What I didn’t see, because it happened too fast, was this particular calf gaining enough momentum on the rope to clothesline me. Before I knew it, I was surrounded on three sides by a rope with a horse on one end and a mean calf on the other. There were the muffled sounds of my soft body hitting the ground, my arms moving up to protect my head, the zzzzt! of the rope slithering out from underneath me, and Vergal hollering “Look out!” to the crew at large.
Too mortified to feel any pain and amazed that I wasn’t tangled up in that rope, I scrambled to my feet to watch the calf windmill on toward the branding pot and the propane tank used to fuel the fire. In painfully slow motion, both the pot and the tank crashed to the ground. We all held our breaths waiting for our sure demise by means of propane explosion.
Miraculously, the propane tank didn’t explode.
My humiliation complete, I crept back to the fence… and there I stayed for the remainder of the branding. The cowboys — many of whom have known me since I was a girl — picked up the wreckage and resumed their slow but steady pace. Come lunchtime, they were all very nonchalant about the fallen star in their midst.

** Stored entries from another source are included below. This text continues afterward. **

# RNA processing > organelle machinery > pre-mRNA splicing > plastidial RNA splicing > group-II intron splicing > basal splicing factor (WTF1)

Organism: Citrus clementina
Source: MapMan bin assignment (PLAZA 5.0)

Genes assigned to this bin (1):
- Ciclev10023767m.g

Identifier: 16.11.4.1.1.4
Parent terms: is a RNA processing > organelle machinery > pre-mRNA splicing > plastidial RNA splicing > group-II intron splicing
A KEGG organism pathway
Organism: Paenibacillus amylolyticus (Prokaryotes > Bacteria > Bacilli > Paenibacillus)

Reactions
* L-Glutamate <=> Ammonia + 2-Oxoglutarate. L-Glutamate + NADP+ + H2O <=> 2-Oxoglutarate + Ammonia + NADPH + H+ (R00248, EC 1.4.1.13). Catalysed by glutamate synthase (NADPH) small chain: V6668_17605.
* L-Glutamine + 2-Oxoglutarate => L-Glutamate. 2 L-Glutamate + NADP+ <=> L-Glutamine + 2-Oxoglutarate + NADPH + H+ (R00114, EC 1.4.1.13). Catalysed by glutamate synthase (NADPH) small chain: V6668_17605.
* L-Glutamate => L-Glutamine. ATP + L-Glutamate + Ammonia <=> ADP + Orthophosphate + L-Glutamine (R00253, EC 6.3.1.2). Catalysed by glutamine synthetase: glnA (V6668_09265), glnA (V6668_17890).
* L-Glutamine => Ammonia + L-Glutamate. L-Glutamine + H2O <=> L-Glutamate + Ammonia (R00256, EC 3.5.1.2, 6.3.5.5). Catalysed by carbamoyl-phosphate synthase large subunit: carB (V6668_20915); carbamoyl-phosphate synthase small subunit: carA (V6668_20920); phosphoribosylformylglycinamidine synthase subunit PurQ / glutaminase: purQ (V6668_03850).
* L-Glutamine => Carbamoyl phosphate. 2 ATP + L-Glutamine + HCO3- + H2O <=> 2 ADP + Orthophosphate + L-Glutamate + Carbamoyl phosphate (R00575, EC 6.3.5.5). Catalysed by carbamoyl-phosphate synthase large subunit: carB; carbamoyl-phosphate synthase small subunit: carA.
* L-Glutamine => D-Glucosamine 6-phosphate. L-Glutamine + D-Fructose 6-phosphate <=> L-Glutamate + D-Glucosamine 6-phosphate (R00768, EC 2.6.1.16). Catalysed by glutamine---fructose-6-phosphate transaminase (isomerizing): glmS (V6668_26480).
* L-Aspartate => N6-(1,2-Dicarboxyethyl)-AMP. GTP + IMP + L-Aspartate <=> GDP + Orthophosphate + N6-(1,2-Dicarboxyethyl)-AMP (R01135, EC 6.3.4.4). Catalysed by adenylosuccinate synthase: V6668_30180.
* N6-(1,2-Dicarboxyethyl)-AMP => Fumarate. N6-(1,2-Dicarboxyethyl)-AMP <=> Fumarate + AMP (R01083, EC 4.3.2.2). Catalysed by adenylosuccinate lyase: purB (V6668_03835).
* L-Aspartate => N-(L-Arginino)succinate. ATP + L-Citrulline + L-Aspartate <=> AMP + Diphosphate + N-(L-Arginino)succinate (R01954, EC 6.3.4.5). Catalysed by argininosuccinate synthase: V6668_27200.
* N-(L-Arginino)succinate => Fumarate. N-(L-Arginino)succinate <=> Fumarate + L-Arginine (R01086, EC 4.3.2.1). Catalysed by argininosuccinate lyase: argH (V6668_27195).

Name of this pathway: Alanine, aspartate and glutamate metabolism - Paenibacillus amylolyticus
KEGG pathway pamy00250
Class: Metabolism > Amino acid metabolism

I think the day you get your Old Mom Card is the day you realize your life has changed permanently… that having a child is no temporary condition. You’re not unique or invincible; your body is changed and aging; there were good calf wrestlers before you and there will be good calf wrestlers after you. It’s the day you fully understand that, though some are slow to admit it, you can’t be a mom and still be everything else too.